**PROMPT:**
Pull every "Column" line out of the data below.

[Stored data entries]
Start of Block

Column: MOL2-17-1041-s007.xlsx-Pathways_geneset-HALLMARK_INTERFERON_GAMMA_RESPONSE
Genes (200): ADAR, APOL6, ARID5B, ARL4A, AUTS2, B2M, BANK1, BATF2, BPGM, BST2, BTG1, C1R, C1S, CASP1, CASP3, CASP4, CASP7, CASP8, CCL2, CCL5, CCL7, CD274, CD38, CD40, CD69, CD74, CD86, CDKN1A, CFB, CFH, CIITA, CMKLR1, CMPK2, CMTR1, CSF2RB, CXCL10, CXCL11, CXCL9, DDX60, DHX58, EIF2AK2, EIF4E3, EPSTI1, FAS, FCGR1A, FGL2, FPR1, GBP4, GBP6, GCH1, GPR18, GZMA, HELZ2, HERC6, HIF1A, HLA-A, HLA-B, HLA-DMA, HLA-DQA1, HLA-DRB1, HLA-G, ICAM1, IDO1, IFI27, IFI30, IFI35, IFI44, IFI44L, IFIH1, IFIT1, IFIT2, IFIT3, IFITM2, IFITM3, IFNAR2, IL10RA, IL15, IL15RA, IL18BP, IL2RB, IL4R, IL6, IL7, IRF1, IRF2, IRF4, IRF5, IRF7, IRF8, IRF9, ISG15, ISG20, ISOC1, ITGB7, JAK2, KLRK1, LAP3, LATS2, LCP2, LGALS3BP, LY6E, LYSMD2, MARCHF1, MT2A, MTHFD2, MVP, MX1, MX2, MYD88, NAMPT, NCOA3, NFKB1, NFKBIA, NLRC5, NMI, NOD1, NUP93, OAS2, OAS3, OASL, OGFR, P2RY14, PARP12, PARP14, PDE4B, PELI1, PFKP, PIM1, PLA2G4A, PLSCR1, PML, PNP, PNPT1, PSMA2, PSMA3, PSMB10, PSMB2, PSMB8, PSMB9, PSME1, PSME2, PTGS2, PTPN1, PTPN2, PTPN6, RAPGEF6, RBCK1, RIGI, RIPK1, RIPK2, RNF213, RNF31, RSAD2, RTP4, SAMD9L, SAMHD1, SECTM1, SELP, SERPING1, SLAMF7, SLC25A28, SOCS1, SOCS3, SOD2, SP110, SPPL2A, SRI, SSPN, ST3GAL5, ST8SIA4, STAT1, STAT2, STAT3, STAT4, TAP1, TAPBP, TDRD7, TMT1B, TNFAIP2, TNFAIP3, TNFAIP6, TNFSF10, TOR1B, TRAFD1, TRIM14, TRIM21, TRIM25, TRIM26, TXNIP, UBE2L6, UPP1, USP18, VAMP5, VAMP8, VCAM1, WARS1, XAF1, XCL1, ZBP1, ZNFX1

Column: MOL2-17-1041-s007.xlsx-Pathways_geneset-HALLMARK_G2M_CHECKPOINT
Genes (199): ABL1, AMD1, ARID4A, ATF5, ATRX, AURKA, AURKB, BARD1, BCL3, BIRC5, BRCA2, BUB1, BUB3, CASP8AP2, CBX1, CCNA2, CCNB2, CCND1, CCNF, CCNT1, CDC20, CDC25A, CDC25B, CDC27, CDC45, CDC6, CDC7, CDK1, CDK4, CDKN1B, CDKN2C, CDKN3, CENPA, CENPE, CENPF, CHAF1A, CHEK1, CHMP1A, CKS1B, CKS2, CTCF, CUL1, CUL3, CUL4A, CUL5, DBF4, DDX39A, DKC1, DMD, DR1, DTYMK, E2F1, E2F2, E2F3, E2F4, EFNA5, EGF, ESPL1, EWSR1, EXO1, EZH2, FANCC, FBXO5, FOXN3, G3BP1, GINS2, GSPT1, H2AX, H2AZ1, H2AZ2, H2BC12, HIF1A, HIRA, HMGA1, HMGB3, HMGN2, HMMR, HNRNPD, HNRNPU, HOXC10, HSPA8, HUS1, ILF3, INCENP, JPT1, KATNA1, KIF11, KIF15, KIF20B, KIF22, KIF23, KIF2C, KIF4A, KIF5B, KMT5A, KNL1, KPNA2, KPNB1, LBR, LIG3, LMNB1, MAD2L1, MAP3K20, MAPK14, MARCKS, MCM2, MCM3, MCM5, MCM6, MEIS1, MEIS2, MKI67, MNAT1, MT2A, MTF2, MYBL2, MYC, NASP, NDC80, NEK2, NOLC1, NOTCH2, NSD2, NUCLEOLIN, NUMA1, NUP50, NUP98, NUSAP1, ODC1, ODF2, ORC5, ORC6, PAFAH1B1, PBK, PDS5B, PLK1, PLK4, PML, POLA2, POLE, POLQ, PRC1, PRIM2, PRMT5, PRP4K, PTTG1, PURA, RACGAP1, RAD21, RAD23B, RAD54L, RASAL2, RBL1, RBM14, RPA2, RPS6KA5, SAP30, SFPQ, SLC12A2, SLC38A1, SLC7A1, SLC7A5, SMAD3, SMARCC1, SMC1A, SMC2, SMC4, SNRPD1, SQLE, SRSF1, SRSF10, SRSF2, SS18, STAG1, STIL, STMN1, SUV39H1, SYNCRIP, TACC3, TENT4A, TFDP1, TGFB1, TLE3, TMPO, TNPO2, TOP1, TOP2A, TPX2, TRA2B, TRAIP, TROAP, TTK, UBE2C, UBE2S, UCK2, UPF1, WRN, XPO1, YTHDC1
Column: mmc5.xlsx-8-gene
Caption: Supplementary data 5Datasets of 47 major cell types identified
Genes (417): ACTN1, ACTN4, ADGRG1, AIF1, AKNA, ALDH2, ALOX5, ANXA5, ANXA6, AP1S2, APLP2, APMAP, APOBEC3G, APP, AQP3, ARL4C, ARPC5L, ASAH1, ATP2B1, ATP2B4, ATP8A1, B2M, BACH1, BACH2, BCL2A1, BIRC3, BTG2, BTN3A2, BUB3, C12orf75, C19orf38, C1orf162, C1orf21, C5AR1, CALHM6, CALM1, CALR, CAMK4, CAPG, CAPN2, CBLB, CCL3, CCL3L1, CCL4, CCL5, CCNH, CCR7, CD14, CD160, CD2, CD27, CD28, CD302, CD36, CD3D, CD3E, CD3G, CD4, CD52, CD55, CD6, CD68, CD74, CD79B, CD82, CD83, CD8A, CD8B, CD99, CDK2AP2, CDKN1A, CEBPD, CEMIP2, CEP78, CFD, CFL1, CFP, CHST12, CIMAP1B, CLEC12A, CLEC2B, CLEC2D, CLEC7A, CMC1, COTL1, CPPED1, CPVL, CREG1, CRTAP, CSF3R, CST3, CST7, CSTA, CTSA, CTSB, CTSC, CTSH, CTSS, CTSW, CTSZ, CXCR4, CYBB, CYFIP2, DIP2A, DNAJB1, DNAJC1, DUSP1, DUSP2, DUSP6, EFHD2, EIF3E, ENC1, EOMES, EVI2B, FCER1G, FCGRT, FCN1, FCRL3, FCRL6, FGFBP2, FGL2, FKBP1A, FLNA, FOS, FOXP1, FPR1, FTH1, FTL, FXYD5, FYN, GABARAP, GABARAPL1, GBP5, GCA, GDI2, GLRX, GLUL, GNG2, GPR183, GPX4, GRINA, GRN, GSTO1, GUK1, GZMA, GZMB, GZMH, GZMM, H2AC6, H3-3A, HCK, HCST, HIF1A, HLA-A, HLA-B, HLA-C, HLA-DMA, HLA-DMB, HLA-DPA1, HLA-DQB1, HLA-DRA, HLA-DRB1, HLA-F, HOPX, HSP90AA1, HSPA1A, HSPA1B, HSPE1, HVCN1, IDH2, IDS, IER2, IER3, IFI30, IFITM1, IFITM3, IFNGR2, IGFBP7, IGSF6, IKZF3, IL2RG, IL32, IL6ST, IL7R, IRF8, ITGA4, ITGAL, ITGAX, ITGB2, ITGB7, ITM2A, ITM2B, JAKMIP1, JAML, JUNB, KDM6B, KLRB1, KLRD1, KLRG1, LAG3, LAIR2, LAT, LAT2, LBH, LCK, LDHB, LEF1, LGALS2, LGALS3, LGALS9, LILRA5, LILRB2, LIME1, LIMS1, LITAF, LST1, LTA4H, LTB, LY86, LYAR, LYN, LYZ, MACF1, MAFB, MAL, MAP3K1, MARCHF1, MATK, MCOLN2, MED15, MEF2C, MFSD1, MNDA, MPEG1, MPP1, MRPL10, MS4A6A, MS4A7, MT-ND2, MTFP1, MXD1, MYL12B, MYO1G, MYOM2, NAMPT, NAP1L1, NCF1, NCF2, NCF4, NCOA4, NCOR2, NELL2, NFATC2, NFKBIA, NFKBIZ, NHERF1, NINJ1, NKG7, NOSIP, NPC2, NR4A1, NRGN, OAZ1, OPTN, P2RY8, PABPC1, PARP8, PATL2, PAXX, PELI1, PFN1, PGD, PGRMC1, PIK3IP1, PIK3R1, PILRA, PIM2, PKM, PLAAT4, PLAUR, PLBD1, PLEKHF1, PLP2, POFUT4, POU2F2, PPBP, PPDPF, PPIF, PPP1CA, PPP1R18, PPP2R2B, PPP2R5C, PPP3CC, PPT1, PRF1, PRKCH, PSAP, PTPN7, PTPRC, PTPRCAP, PYHIN1, R3HDM4, RAB27A, RAB29, RAB31, RASSF1, RCAN3, RGS10, RGS2, RNASET2, RNF130, RNF166, RNF167, RNF213, RPL22, RPL7, RPS13, RPS8, RSL1D1, RUNX3, S100A11, S100A12, S100A6, S100A8, S100A9, S1PR5, SAMD3, SAMHD1, SASH3, SAT1, SATB1, SCPEP1, SDCBP, SELL, SEPTIN7, SERINC5, SERP1, SERPINA1, SERPINB1, SERTAD1, SERTAD3, SGK1, SH2D1A, SH2D2A, SH3BGRL3, SHISA5, SIGIRR, SIT1, SKAP1, SLA2, SLAMF7, SLC11A1, SLC25A37, SLC7A7, SNX2, SOCS3, SOD2, SPI1, SPINT2, SPN, SRSF7, STAT4, STX11, STXBP2, SULT1A1, SUN2, SYK, SYNE1, SYNE2, SYPL1, SYTL3, TAGLN2, TALDO1, TBC1D10C, TBX21, TBXAS1, TCF7, TENT5C, TGFBI, TGFBR3, THEMIS, THEMIS2, TIGIT, TIMP1, TKT, TMEM123, TMEM14C, TMEM176B, TNFAIP2, TNFSF13B, TPM4, TPST2, TPT1, TRABD2A, TSC22D3, TSEN54, TSPO, TTC16, TTC38, TXK, TYMP, TYROBP, UBB, UBC, VAMP2, VCAN, VIM, VSIR, WARS1, WIPF1, XCL2, YWHAQ, ZAP70, ZBTB38, ZEB2, ZFP36L1, ZNF385A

End of Block

**RESPONSE TO THIS EXERCISE:**
Column: MOL2-17-1041-s007.xlsx-Pathways_geneset-HALLMARK_INTERFERON_GAMMA_RESPONSE
Column: MOL2-17-1041-s007.xlsx-Pathways_geneset-HALLMARK_G2M_CHECKPOINT
Column: mmc5.xlsx-8-gene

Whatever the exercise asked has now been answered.